»»

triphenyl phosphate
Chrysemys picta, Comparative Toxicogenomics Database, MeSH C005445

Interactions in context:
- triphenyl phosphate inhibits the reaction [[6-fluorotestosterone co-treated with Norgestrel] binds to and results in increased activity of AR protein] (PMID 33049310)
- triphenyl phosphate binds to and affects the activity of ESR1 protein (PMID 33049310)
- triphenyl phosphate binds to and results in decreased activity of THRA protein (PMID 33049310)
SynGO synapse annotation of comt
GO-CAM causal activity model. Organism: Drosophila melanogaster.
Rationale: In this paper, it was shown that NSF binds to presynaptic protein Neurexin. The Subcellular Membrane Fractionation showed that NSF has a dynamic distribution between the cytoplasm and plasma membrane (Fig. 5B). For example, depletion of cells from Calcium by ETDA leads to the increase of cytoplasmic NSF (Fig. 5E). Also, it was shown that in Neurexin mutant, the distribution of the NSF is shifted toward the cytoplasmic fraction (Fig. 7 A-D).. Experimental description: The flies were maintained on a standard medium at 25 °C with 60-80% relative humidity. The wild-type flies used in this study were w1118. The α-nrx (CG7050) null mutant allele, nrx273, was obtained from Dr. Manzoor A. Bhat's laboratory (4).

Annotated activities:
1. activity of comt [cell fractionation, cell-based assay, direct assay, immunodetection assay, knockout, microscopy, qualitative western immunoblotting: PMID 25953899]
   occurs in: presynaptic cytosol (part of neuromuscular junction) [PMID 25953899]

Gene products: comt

««

ABOUT THIS TASK:
Find the word "results" in the records and pull out each line that has it.

EXPECTED ANSWER:
- triphenyl phosphate inhibits the reaction [[6-fluorotestosterone co-treated with Norgestrel] binds to and results in increased activity of AR protein] (PMID 33049310)
- triphenyl phosphate binds to and results in decreased activity of THRA protein (PMID 33049310)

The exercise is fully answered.